In the process, old stuff becomes cool. Tradition, in the form of calligraphy and handmade paper, is a retro decorator choice, while letting your date clean your ears old-style makes him a friend with benefits.
It might all seem sappy, but like Tati’s Play Time and Wong Kar-wai’s Chungking Express, the film seeks to distill authentic poignancy out of kitsch, schlock, consumer clichés, lethal cuteness, and the detritus of urban lives. Frivolity must be good for something; why else would God give us giggles? Comic form, as Shakespeare acknowledged, redeems a lot of silliness, especially if the gags are hurled at us with the ruthless conviction that anything goes.
Did I mention that all the roles are played by female performers?
In a switcheroo on Elizabethan theatre, globalization inverts the Globe. The film, a final title tells us, is dedicated to Shakespeare “but also to the patriarchy who would not allow female actors upon the stage.” The frisson is akin to that of Tsui Hark’s Peking Opera Blues and The East Is Red, where gender-blurring yields both humor and genuine feeling. From instant to instant, you see a character go male or female or something in between; a painted-on mustache and a swaggering gait become cosplay, not deep definitions of you. Unless you want it to be.
Identities are fluid. Okay, says Orlando, so he falls in love with Rosalind, then Roosevelt, and refinds him/her as Rose. What’s in a name? You get to call yourself, and be, what you wish, and love whoever.
Not a fresh-minted message these days, but the sparkle comes with how it’s all carried off. Every scene finds a clever way to amuse or bemuse. When Rosalind as Roosevelt slips into a trim suit, she pads out the crotch with a towel, and teeny gull-like waves waft out. That’s soft power, the equivalent of a mystic ring. Eventually she has to go along when Orlando visits the men’s room. While he stands at the pissoir, she ducks into a toilet pretending to take a dump, her groans covering the sound of peeling open a maxi-pad.
The project was co-directed. Wei Ying-chuan, a graduate of NYU’s Educational Theatre division, is a founder of Shakespeare’s Wild Sisters Group in Taiwan.
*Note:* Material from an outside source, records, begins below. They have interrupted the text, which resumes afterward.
# L-2,3-Diaminopropanoate
KEGG compound C03401
Also called: L-2,3-Diaminopropionate; L-2,3-Diaminopropionic acid; L-2,3-Diaminopropanoic acid; 3-Amino-L-alanine; (S)-2,3-Diaminopropanoate; (2S)-2,3-Diaminopropanoic acid

Properties:
- Formula: C3H8N2O2
- Exact mass: 104.0586
- Mol weight: 104.11

Reactions:
- Oxalyl-CoA + L-2,3-Diaminopropanoate <=> CoA + 3-(Carboxycarbonylamino)-L-alanine (R04211, EC 2.3.1.58)
- ATP + Fumarate + L-2,3-Diaminopropanoate <=> AMP + Diphosphate + N3-Fumaroyl-L-2,3-diaminopropanoate (R10940, EC 6.3.2.46)
- N-[(2S)-2-Amino-2-carboxyethyl]-L-glutamate + NAD+ + H2O <=> 2-Oxoglutarate + L-2,3-Diaminopropanoate + NADH + H+ (R11655, EC 1.5.1.51)
- ATP + L-2,3-Diaminopropanoate + Citrate <=> AMP + Diphosphate + 2-[(L-Alanin-3-ylcarbamoyl)methyl]-2-hydroxybutanedioate (R12308, EC 6.3.2.54)
- ATP + 2-[(2-Aminoethylcarbamoyl)methyl]-2-hydroxybutanedioate + L-2,3-Diaminopropanoate <=> AMP + Diphosphate + 2-[(L-Alanin-3-ylcarbamoyl)methyl]-3-(2-aminoethylcarbamoyl)-2-hydroxypropanoate (R12311, EC 6.3.2.55)

Pathways:
- Biosynthesis of various siderophores (map00975)
- Biosynthesis of various antibiotics (map00998)
- Metabolic pathways (map01100)
- Biosynthesis of secondary metabolites (map01110)

Modules:
- Staphyloferrin B biosynthesis, L-serine => staphyloferrin B (M00875)
- Dapdiamides biosynthesis, L-2,3-diaminopropanoate => dapdiamide A/B/C (M00904)

Classification:
- Lipids > FA  Fatty acyls > FA01 Fatty Acids and Conjugates > FA0110 Amino fatty acids

Cross-references:
- CAS: 4033-39-0
- PubChem: 6231
- LIPIDMAPS: LMFA01100051
- PDB-CCD: DNP[PDBj] DPP[PDBj]
- NIKKAJI: J38.127F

Chen Hung-yi’s feature The Last Painting was chosen for IFFR in 2017 and won a best feature award at Cines del Sur. The pair bring an unflagging energy to the task of creating a paradise of easy living and loving–bereft of villains, open to any piece of harmless fun and heartbreak. As We Like It is a must for every LBGTQ film event, but its hella dirty fun for any festival whatsoever. Couples welcome.
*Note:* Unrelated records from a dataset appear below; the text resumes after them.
Type: protein
Organism: Homo sapiens

Curated causal relations that act on it:
HOPX (Homeodomain-only protein) increases the expression of [this protein] by transcriptional regulation (indirect).
  Evidence (PMID 21256618; Homo sapiens, keratinocyte): In the present study, we performed transcriptional profiling of cultured primary human keratinocytes and noted a robust induction of HOP upon calcium-induced cell differentiation. Overexpression of HOP using a lentiviral vector up-regulated [this protein] and LOR expression during keratinocyte differentiation.

Regulated entity: FLG
Identifier: P20930
Protein name: Filaggrin
References:
[Linnett 1974] Linnett, P.E.; Tipper, D.J. Cell wall polymers of Bacillus sphaericus: activities of enzymes involved in peptidoglycan precursor synthesis during sporulation (1974), J. Bacteriol., 120, 342-354.
[Daub 1988] Daub, E.; Zawadzke, L.E.; Botstein, D.; Walsh, C.T. Isolation, cloning, and sequencing of the Salmonella typhimurium ddlA gene with purification and characterization of its product, D-alanine:D-alanine ligase (ADP forming) (1988), Biochemistry, 27, 3701-3708.
[Shi 1995] Shi, Y.; Walsh, C.T. Active site mapping of Escherichia coli D-Ala-D-Ala ligase by structure-based mutagenesis (1995), Biochemistry, 34, 2768-2776.
[Lugtenberg 1972] Lugtenberg, E.J.J. Studies on Escherichia coli enzymes involved in the synthesis of uridine diphosphate-N-acetyl-muramyl-pentapeptide (1972), J. Bacteriol., 110, 26-34.
[Knox 1989] Knox, J.R.; Liu, H.; Walsh, C.T.; Zawadzke, L.E. D-Alanine-D-alanine ligase (ADP) from Salmonella typhimurium. Overproduction, purification, crystallization and preliminary X-ray analysis (1989), J. Mol. Biol., 205, 461-463.
[Fan 1997] Fan, C.; Park, I.S.; Walsh, C.T.; Knox, J.R. D-Alanine:D-alanine ligase: phosphonate and phosphinate intermediates with wild type and the Y216F mutant (1997), Biochemistry, 36, 2531-2538.
[Al-Bar 1992] Al-Bar, O.A.M.; O¦Connor, C.D.; Giles, I.G.; Akhtar, M. D-Alanine:D-alanine ligase of Escherichia coli. Expression, purification and inhibitory studies on the cloned enzyme (1992), Biochem. J., 282, 747-752.
[Fan 1994] Fan, C.; Moews, P.C.; Walsh, C.T.; Knox, J.R. Vancomycin resistance: structure of D-alanine:D-alanine ligase at 2.3 A resolution (1994), Science, 266, 439-443.
[Park 1997] Park, I.S.; Walsh, C.T. D-Alanyl-D-lactate and D-alanyl-D-alanine synthesis by D-alanyl-D-alanine ligase from vancomycin-resistant Leuconostoc mesenteroides. Effects of a phenylalanine 261 to tyrosine mutation (1997), J. Biol. Chem., 272, 9210-9214.
[Meziane-Cherif 1994] Meziane-Cherif, D.; Badet-Denisot, M.A.; Evers, S.; Courvalin, P.; Badet, B. Purification and characterization of the VanB ligase associated with type B vancomycin resistance in Enterococcus faecalis V583 (1994), FEBS Lett., 354, 140-142.
[Perichon 2000] Perichon, B.; Casadewall, B.; Reynolds, P.; Courvalin, P. Glycopeptide-resistant Enterococcus faecium BM4416 is a VanD-type strain with an impaired D-alanine:D-alanine ligase (2000), Antimicrob. Agents Chemother., 44, 1346-1348.
[Feng 2003] Feng, Z.; Barletta, R.G. Roles of Mycobacterium smegmatis D-alanine:D-alanine ligase and D-alanine racemase in the mechanisms of action of and resistance to the peptidoglycan inhibitor D-cycloserine (2003), Antimicrob. Agents Chemother., 47, 283-291.
[Healy 1998] Healy, V.L.; Park, I.S.; Walsh, C.T. Active-site mutants of the VanC2 D-alanyl-D-serine ligase, characteristic of one vancomycin-resistant bacterial phenotype, revert towards wild-type D-alanyl-D-alanine ligases (1998), Chem. Biol., 5, 197-207.
[Gholizadeh 2001] Gholizadeh, Y.; Prevost, M.; Van Bambeke, F.; Casadewall, B.; Tulkens, P.M.; Courvalin, P. Sequencing of the ddl gene and modeling of the mutated D-alanine:D-alanine ligase in glycopeptide-dependent strains of Enterococcus faecium (2001), Protein Sci., 10, 836-844.
[Noda 2004] Noda, M.; Kawahara, Y.; Ichikawa, A.; Matoba, Y.; Matsuo, H.; Lee, D.G.; Kumagai, T.; Sugiyama, M. Self-protection mechanism in D-cycloserine-producing Streptomyces lavendulae. Gene cloning, characterization, and kinetics of its alanine racemase and D-alanyl-D-alanine ligase, which are target enzymes of D-cycloserine (2004), J. Biol. Chem., 279, 46143-46152.
[Sato 2005] Sato, M.; Kirimura, K.; Kino, K. D-Amino acid dipeptide production utilizing D-alanine-D-alanine ligases with novel substrate specificity (2005), J. Biosci. Bioeng., 99, 623-628.
[McCoy 2005] McCoy, A.J.; Maurelli, A.T. Characterization of Chlamydia MurC-Ddl, a fusion protein exhibiting D-alanyl-D-alanine ligase activity involved in peptidoglycan synthesis and D-cycloserine sensitivity (2005), Mol. Microbiol., 57, 41-52.
[Lu 2007] Lu, Y.; Sheng, Y.; Li, L.; Tang, D.; Liu, X.; Zhao, X.; Liang, Y.; Su, X. Crystallization and preliminary crystallographic analysis of D-alanine-D-alanine ligase from Streptococcus mutans (2007), Acta Crystallogr. Sect. F, 63, 807-808.
[Sato 2006] Sato, M.; Kirimura, K.; Kino, K. Substrate specificity of thermostable D-alanine-D-alanine ligase from Thermotoga maritima ATCC 43589 (2006), Biosci. Biotechnol. Biochem., 70, 2790-2792.
[Sato 2007] Sato, M.; Masuda, Y.; Kirimura, K.; Kino, K. Thermostable ATP regeneration system using polyphosphate kinase from Thermosynechococcus elongatus BP-1 for D-amino acid dipeptide synthesis (2007), J. Biosci. Bioeng., 103, 179-184.
[Liu 2006] Liu, S.; Chang, J.S.; Herberg, J.T.; Horng, M.M.; Tomich, P.K.; Lin, A.H.; Marotti, K.R. Allosteric inhibition of Staphylococcus aureus D-alanine:D-alanine ligase revealed by crystallographic studies (2006), Proc. Natl. Acad. Sci. USA, 103, 15178-15183.
[Lee 2006] Lee, J.H.; Na, Y.; Song, H.; Kim, D.; Park, B.; Rho, S.; Im, Y.J.; Kim, M.; Kang, G.B.; Lee, D.; Eom, S.H. Crystal structure of the apo form of D-alanine: D-alanine ligase from Thermus caldophilus: A basis for the substrate-induced conformation changes (2006), Proteins Struct. Funct. Bioinform., 64, 1078-1082.
[Wu 2008a] Wu, D.; Kong, Y.; Han, C.; Chen, J.; Hu, L.; Jiang, H.; Shen, X. D-Alanine:D-alanine ligase as a new target for the flavonoids quercetin and apigenin (2008), Int. J. Antimicrob. Agents, 32, 421-426.
[Wu 2008b] Wu, D.; Zhang, L.; Kong, Y.; Du, J.; Chen, S.; Chen, J.; Ding, J.; Jiang, H.; Shen, X. Enzymatic characterization and crystal structure analysis of the D-alanine-D-alanine ligase from Helicobacter pylori (2008), Proteins, 72, 1148-1160.
[Kitamura 2009] Kitamura, Y.; Ebihara, A.; Agari, Y.; Shinkai, A.; Hirotsu, K.; Kuramitsu, S. Structure of D-alanine-D-alanine ligase from Thermus thermophilus HB8: cumulative conformational change and enzyme-ligand interactions (2009), Acta Crystallogr. Sect. D, 65, 1098-1106.
[Batson 2010] Batson, S.; Rea, D.; Fueloep, V.; Roper, D.I. Crystallization and preliminary X-ray analysis of a D-alanyl-D-alanine ligase (EcDdlB) from Escherichia coli (2010), Acta Crystallogr. Sect. F, 66, 405-408.
[Jofre 2009] Jofre, E.; Fischer, S.; Principe, A.; Castro, M.; Ferrari, W.; Lagares, A.; Mori, G. Mutation in a D-alanine-D-alanine ligase of Azospirillum brasilense Cd results in an overproduction of exopolysaccharides and a decreased tolerance to saline stress (2009), FEMS Microbiol. Lett., 290, 236-246.
[Neuhaus 2010] Neuhaus, F.C. Role of Arg301 in substrate orientation and catalysis in subsite 2 of D-alanine:D-alanine (D-lactate) ligase from Leuconostoc mesenteroides: A molecular docking study (2010), J. Mol. Graph. Model., 28, 728-734.
[Park 1996] Park, I.-S.; Lin, C.-H.; Walsh, C.T. Gain of D-alanyl-D-lactate or D-lactyl-D-alanine synthetase activities in three active-site mutants of the Escherichia coli D-alanyl-D-alanine ligase B (1996), Biochemistry, 35, 10464-10471.
[Bruning 2011] Bruning, J.B.; Murillo, A.C.; Chacon, O.; Barletta, R.G.; Sacchettini, J.C. Structure of the Mycobacterium tuberculosis D-alanine:D-alanine ligase, a target of the antituberculosis drug D-cycloserine (2011), Antimicrob. Agents Chemother., 55, 291-301.
[Nakagawa 2011] Nakagawa, T.; Satake, R.; Sato, M.; Kino, K. Structure-based modification of D-alanine-D-alanine ligase from Thermotoga maritima ATCC 43589 for depsipeptide synthesis (2011), Biosci. Biotechnol. Biochem., 75, 700-704.
[Doan 2014] Doan, T.T.; Kim, J.K.; Ngo, H.P.; Tran, H.T.; Cha, S.S.; Min Chung, K.; Huynh, K.H.; Ahn, Y.J.; Kang, L.W. Crystal structures of D-alanine-D-alanine ligase from Xanthomonas oryzae pv. oryzae alone and in complex with nucleotides (2014), Arch. Biochem. Biophys., 545C, 92-99.
[Vehar 2011] Vehar, B.; Hrast, M.; Kovac, A.; Konc, J.; Mariner, K.; Chopra, I.; O'Neill, A.; Janezic, D.; Gobec, S. Ellipticines and 9-acridinylamines as inhibitors of D-alanine:D-alanine ligase (2011), Bioorg. Med. Chem., 19, 5137-5146.
[Neuhaus 2011] Neuhaus, F.C. Role of the omega loop in specificity determination in subsite 2 of the D-alanine:D-alanine (D-lactate) ligase from Leuconostoc mesenteroides: a molecular docking study (2011), J. Mol. Graph. Model., 30, 31-37.
[Skedelj 2012] Skedelj, V.; Arsovska, E.; Tomasic, T.; Kroflic, A.; Hodnik, V.; Hrast, M.; Bester-Rogac, M.; Anderluh, G.; Gobec, S.; Bostock, J.; Chopra, I.; O'Neill, A.J.; Randall, C.; Zega, A. 6-Arylpyrido[2,3-d]pyrimidines as novel ATP-competitive inhibitors of bacterial D-alanine:D-alanine ligase (2012), PLoS ONE, 7, e39922.
[Tran 2016] Tran, H.T.; Hong, M.K.; Ngo, H.P.; Huynh, K.H.; Ahn, Y.J.; Wang, Z.; Kang, L.W. Structure of D-alanine-D-alanine ligase from Yersinia pestis nucleotide phosphate recognition by the serine loop (2016), Acta Crystallogr. Sect. D, 72, 12-21 .
[Takenaka 2015] Takenaka, T.; Ito, T.; Miyahara, I.; Hemmi, H.; Yoshimura, T. A new member of MocR/GabR-type PLP-binding regulator of D-alanyl-D-alanine ligase in Brevibacillus brevis (2015), FEBS J., 282, 4201-4217 .
[Asker 2014] Asker, M.; Shady, H.; Soliman, M.; Gadalla, M.; Abd el-Nasser, S. Cloning and expression of a D-alanine-D-alanine ligase gene from Bacillus megaterium in Escherichia coli (2014), Int. J. Pharm. Sci. Rev. Res., 25, 183-187 .
[Miki 2017] Miki, Y.; Okazaki, S.; Asano, Y. Engineering an ATP-dependent D-Ala D-Ala ligase for synthesizing amino acid amides from amino acids (2017), J. Ind. Microbiol. Biotechnol., 44, 667-675 .
[Huynh 2015] Huynh, K.H.; Hong, M.K.; Lee, C.; Tran, H.T.; Lee, S.H.; Ahn, Y.J.; Cha, S.S.; Kang, L.W. The crystal structure of the D-alanine-D-alanine ligase from Acinetobacter baumannii suggests a flexible conformational change in the central domain before nucleotide binding (2015), J. Microbiol., 53, 776-782 .
[Azam 2014] Azam, S.; Abbasi, S.; Akhtar, A.; Mirza, M. Comparative modeling and molecular docking studies of D-alanine D-alanine ligase a target of antibacterial drugs (2014), Med. Chem. Res., 23, 4108-4137 .
[Yang 2018] Yang, S.; Xu, Y.; Wang, Y.; Ren, F.; Li, S.; Ding, W.; Ma, Y.; Zhang, W. The biological properties and potential interacting proteins of D-alanyl-D-alanine ligase a from Mycobacterium tuberculosis (2018), Molecules, 23, 324-338 .
[Batson 2017] Batson, S.; de Chiara, C.; Majce, V.; Lloyd, A.J.; Gobec, S.; Rea, D.; Fueloep, V.; Thoroughgood, C.W.; Simmons, K.J.; Dowson, C.G.; Fishwick, C.W.G.; de Carvalho, L.P.S.; Roper, D.I. Inhibition of D-Ala D-Ala ligase through a phosphorylated form of the antibiotic D-cycloserine (2017), Nat. Commun., 8, 1939 .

Eric Bentley once described great serious literature as “soap opera plus.” Anna Karenina, Othello, and the rest offer us tormented love affairs, sexual jealousy, hidden schemes, and forced confessions of betrayal, but it’s all endowed with wider significance through characterization, implication, style. But can we have soap opera minus?
In Daisy Kenyon, Anatomy of a Murder, and other films, Preminger moves in this direction, banking the fires of conflicts drawn from lurid bestsellers, but other filmmakers have gone further in de-dramatizing melodrama. Dreyer’s Gertrud and some of Oliveira’s adaptations offer examples. Here we have the classic fraught situations, but muffled and fragmented and punctured through long pauses and wayward, looping, maddeningly banal conversations.
Marguerite Duras made this artistic strategy peculiarly her own, notably in her masterpiece India Song (1974) and its counterpart Son nom de Venise en Calcutta désert (1976). In a curious reversal, she often prepared the film first and then published the text as a quasi-play, as if scraping away the luscious imagery and ripe sound would create something even purer, soap opera distilled to Racinian starkness.
Suzanna Andler, a Duras theatre piece from 1968, has now been adapted to film featuring Charlotte Gainsbourg and three other players. The result isn’t as severe as the play reads, since director Benoît Jacquot has filmed it in a gorgeous villa overlooking the Mediterranean. It remains, however, in the tradition of kammerspiel. The bulk of the action takes place in a salon and the terrace outside, with one sequence, also in the play, set on a rocky beach.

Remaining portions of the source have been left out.